# [Prompt]
Nothing may be left out or changed. Print every entry.

══ Task inputs

One subsystem of SRR9220536.asm1 (Gibbons-Lab/2021_microbiome_course_data), a genome-scale metabolic model of an organism or community that the file does not name: 19 reactions and 41 genes.
The model file names no subsystems; reactions are grouped by the subsystem or pathway that their identifiers have in BiGG, VMH, KEGG or MetaCyc.

reaction | equation | compartment | EC | gene rule | PMID
Oxoglutarate dehydrogenase (dihydrolipoamide S-succinyltransferase) | CoA + S Succinyldihydrolipoamide → Dihydrolipoamide + Succinyl-CoA | cytosol | 2.3.1.61 | k141_176_126 | -
Succinyl-CoA synthetase (ADP-forming) | ATP + CoA + Succinate ⇌ ADP + Phosphate + Succinyl-CoA | cytosol | 6.2.1.5 | k141_137_64 or k141_176_128 or (k141_176_127 and k141_176_128) | -
FRD | FADH2 + Fumarate → FAD + Succinate | cytosol | 1.3.5.1 | (k141_176_123 and k141_176_124) or (k141_115_144 and k141_115_146 and k141_115_147) | -
Fumarate reductase | 2-Demethylmenaquinol 8 + Fumarate → 2-Demethylmenaquinone 8 + Succinate | cytosol | 1.3.99.1 | k141_176_123 or (k141_176_123 and k141_176_124) or (k141_115_144 and k141_115_145 and k141_115_146 and k141_115_147) or (k141_176_121 and k141_176_122 and k141_176_123 and k141_176_124) | -
Fumarase | Fumarate + H2O ⇌ L-Malate | cytosol | 4.2.1.2 | k141_115_113 or k141_155_51 or k141_155_52 or k141_24_1 or k141_65_1 or (k141_115_113 and k141_155_51) | -
Malate dehydrogenase | L-Malate + NAD+ ⇌ H+ + NADH + Oxaloacetate | cytosol | 1.1.1.299, 1.1.1.37 | k141_130_30 or k141_155_213 | -
Citrate synthase | Acetyl-CoA + H2O + Oxaloacetate → Citrate + CoA + H+ | cytosol | 2.3.3.1, 2.3.3.16, 2.3.3.3 | k141_176_119 or k141_192_154 or k141_70_181 | -
Aconitate hydratase | Citrate ⇌ Isocitrate | cytosol | 4.2.1.3 | k141_105_238 or k141_105_239 or k141_105_281 or k141_34_25 | -
Aconitase (half-reaction B, Isocitrate hydro-lyase) | Cis-Aconitate + H2O ⇌ Isocitrate | cytosol | 4.2.1.3 | k141_105_238 or k141_105_281 or k141_34_25 or k141_41_35 | -
Isocitrate dehydrogenase (NADP) | Isocitrate + NADP+ ⇌ 2-Oxoglutarate + CO2 + NADPH | cytosol | 1.1.1.42 | k141_35_14 | -
2-Oxogluterate dehydrogenase | 2-Oxoglutarate + CoA + NAD+ → CO2 + NADH + Succinyl-CoA | cytosol | 1.2.1.52, 1.2.4.2, 1.8.1.4, 2.3.1.61 | (k141_105_279 and k141_172_132) or (k141_176_125 and k141_176_126) or (k141_105_279 and k141_176_125 and k141_176_126) or (k141_176_125 and k141_176_126 and k141_192_184) | -
MNXR84838 | 2-Oxoglutarate + CoA + 2 Oxidized ferredoxin → CO2 + 2 Reduced ferredoxin + H+ + Succinyl-CoA | cytosol | - | k141_176_125 | -
2 oxoglutarate decarboxylase | 2-Oxoglutarate + H+ → CO2 + Succinic semialdehyde | cytosol | 4.1.1.71 | k141_169_116 or k141_169_208 or k141_176_125 | -
Aconitase (half-reaction A, Citrate hydro-lyase) | Citrate ⇌ Cis-Aconitate + H2O | cytosol | 4.2.1.3 | k141_105_238 or k141_105_281 or k141_34_25 or k141_41_35 | -
Citrate lyase | Citrate → Acetate + Oxaloacetate | cytosol | 4.1.3.6 | (k141_176_34 and k141_176_35) or (k141_176_34 and k141_176_35 and k141_176_36) or (k141_176_33 and k141_176_34 and k141_176_35 and k141_176_36) | -
Malate dehydrogenase (ubiquinone 8 as acceptor) | L-Malate + Ubiquinone-8 → Oxaloacetate + Ubiquinol-8 | cytosol | - | k141_70_143 | -
Malate dehydrogenase (menaquinone 8 as acceptor) | L-Malate + Menaquinone 8 → Menaquinol 8 + Oxaloacetate | cytosol | - | k141_70_143 | -
Fumarate reductase | Fumarate + Menaquinol 8 → Menaquinone 8 + Succinate | cytosol | - | k141_176_123 or (k141_176_123 and k141_176_124) or (k141_115_144 and k141_115_145 and k141_115_146 and k141_115_147) or (k141_176_121 and k141_176_122 and k141_176_123 and k141_176_124) | -
Succinate dehydrogenase | FADH2 + Fumarate → FAD + Succinate | cytosol | 1.3.5.1 | k141_111_48 or k141_65_40 or (k141_176_123 and k141_176_124) or (k141_115_144 and k141_115_146 and k141_115_147) or (k141_176_121 and k141_176_122 and k141_176_123 and k141_176_124) | -

Genes: k141_105_238, k141_105_239, k141_105_281, k141_34_25, k141_41_35, k141_105_279, k141_172_132, k141_176_125, k141_176_126, k141_192_184, k141_176_34, k141_176_35, k141_176_36, k141_176_33, k141_176_119, k141_192_154, k141_70_181, k141_176_123, k141_176_124, k141_115_144, k141_115_146, k141_115_147, k141_115_145, k141_176_121, k141_176_122, k141_115_113, k141_155_51, k141_155_52, k141_24_1, k141_65_1, k141_35_14, k141_130_30, k141_155_213, k141_70_143, k141_169_116, k141_169_208, k141_111_48, k141_65_40, k141_137_64, k141_176_128, k141_176_127

Subsystem: Citric Acid Cycle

════

# [Output of the exercise]
One subsystem of SRR9220536.asm1 (Gibbons-Lab/2021_microbiome_course_data), a genome-scale metabolic model of an organism or community that the file does not name: 19 reactions and 41 genes.
The model file names no subsystems; reactions are grouped by the subsystem or pathway that their identifiers have in BiGG, VMH, KEGG or MetaCyc.

reaction | equation | compartment | EC | gene rule | PMID
Oxoglutarate dehydrogenase (dihydrolipoamide S-succinyltransferase) | CoA + S Succinyldihydrolipoamide → Dihydrolipoamide + Succinyl-CoA | cytosol | 2.3.1.61 | k141_176_126 | -
Succinyl-CoA synthetase (ADP-forming) | ATP + CoA + Succinate ⇌ ADP + Phosphate + Succinyl-CoA | cytosol | 6.2.1.5 | k141_137_64 or k141_176_128 or (k141_176_127 and k141_176_128) | -
FRD | FADH2 + Fumarate → FAD + Succinate | cytosol | 1.3.5.1 | (k141_176_123 and k141_176_124) or (k141_115_144 and k141_115_146 and k141_115_147) | -
Fumarate reductase | 2-Demethylmenaquinol 8 + Fumarate → 2-Demethylmenaquinone 8 + Succinate | cytosol | 1.3.99.1 | k141_176_123 or (k141_176_123 and k141_176_124) or (k141_115_144 and k141_115_145 and k141_115_146 and k141_115_147) or (k141_176_121 and k141_176_122 and k141_176_123 and k141_176_124) | -
Fumarase | Fumarate + H2O ⇌ L-Malate | cytosol | 4.2.1.2 | k141_115_113 or k141_155_51 or k141_155_52 or k141_24_1 or k141_65_1 or (k141_115_113 and k141_155_51) | -
Malate dehydrogenase | L-Malate + NAD+ ⇌ H+ + NADH + Oxaloacetate | cytosol | 1.1.1.299, 1.1.1.37 | k141_130_30 or k141_155_213 | -
Citrate synthase | Acetyl-CoA + H2O + Oxaloacetate → Citrate + CoA + H+ | cytosol | 2.3.3.1, 2.3.3.16, 2.3.3.3 | k141_176_119 or k141_192_154 or k141_70_181 | -
Aconitate hydratase | Citrate ⇌ Isocitrate | cytosol | 4.2.1.3 | k141_105_238 or k141_105_239 or k141_105_281 or k141_34_25 | -
Aconitase (half-reaction B, Isocitrate hydro-lyase) | Cis-Aconitate + H2O ⇌ Isocitrate | cytosol | 4.2.1.3 | k141_105_238 or k141_105_281 or k141_34_25 or k141_41_35 | -
Isocitrate dehydrogenase (NADP) | Isocitrate + NADP+ ⇌ 2-Oxoglutarate + CO2 + NADPH | cytosol | 1.1.1.42 | k141_35_14 | -
2-Oxogluterate dehydrogenase | 2-Oxoglutarate + CoA + NAD+ → CO2 + NADH + Succinyl-CoA | cytosol | 1.2.1.52, 1.2.4.2, 1.8.1.4, 2.3.1.61 | (k141_105_279 and k141_172_132) or (k141_176_125 and k141_176_126) or (k141_105_279 and k141_176_125 and k141_176_126) or (k141_176_125 and k141_176_126 and k141_192_184) | -
MNXR84838 | 2-Oxoglutarate + CoA + 2 Oxidized ferredoxin → CO2 + 2 Reduced ferredoxin + H+ + Succinyl-CoA | cytosol | - | k141_176_125 | -
2 oxoglutarate decarboxylase | 2-Oxoglutarate + H+ → CO2 + Succinic semialdehyde | cytosol | 4.1.1.71 | k141_169_116 or k141_169_208 or k141_176_125 | -
Aconitase (half-reaction A, Citrate hydro-lyase) | Citrate ⇌ Cis-Aconitate + H2O | cytosol | 4.2.1.3 | k141_105_238 or k141_105_281 or k141_34_25 or k141_41_35 | -
Citrate lyase | Citrate → Acetate + Oxaloacetate | cytosol | 4.1.3.6 | (k141_176_34 and k141_176_35) or (k141_176_34 and k141_176_35 and k141_176_36) or (k141_176_33 and k141_176_34 and k141_176_35 and k141_176_36) | -
Malate dehydrogenase (ubiquinone 8 as acceptor) | L-Malate + Ubiquinone-8 → Oxaloacetate + Ubiquinol-8 | cytosol | - | k141_70_143 | -
Malate dehydrogenase (menaquinone 8 as acceptor) | L-Malate + Menaquinone 8 → Menaquinol 8 + Oxaloacetate | cytosol | - | k141_70_143 | -
Fumarate reductase | Fumarate + Menaquinol 8 → Menaquinone 8 + Succinate | cytosol | - | k141_176_123 or (k141_176_123 and k141_176_124) or (k141_115_144 and k141_115_145 and k141_115_146 and k141_115_147) or (k141_176_121 and k141_176_122 and k141_176_123 and k141_176_124) | -
Succinate dehydrogenase | FADH2 + Fumarate → FAD + Succinate | cytosol | 1.3.5.1 | k141_111_48 or k141_65_40 or (k141_176_123 and k141_176_124) or (k141_115_144 and k141_115_146 and k141_115_147) or (k141_176_121 and k141_176_122 and k141_176_123 and k141_176_124) | -

Genes: k141_105_238, k141_105_239, k141_105_281, k141_34_25, k141_41_35, k141_105_279, k141_172_132, k141_176_125, k141_176_126, k141_192_184, k141_176_34, k141_176_35, k141_176_36, k141_176_33, k141_176_119, k141_192_154, k141_70_181, k141_176_123, k141_176_124, k141_115_144, k141_115_146, k141_115_147, k141_115_145, k141_176_121, k141_176_122, k141_115_113, k141_155_51, k141_155_52, k141_24_1, k141_65_1, k141_35_14, k141_130_30, k141_155_213, k141_70_143, k141_169_116, k141_169_208, k141_111_48, k141_65_40, k141_137_64, k141_176_128, k141_176_127

Subsystem: Citric Acid Cycle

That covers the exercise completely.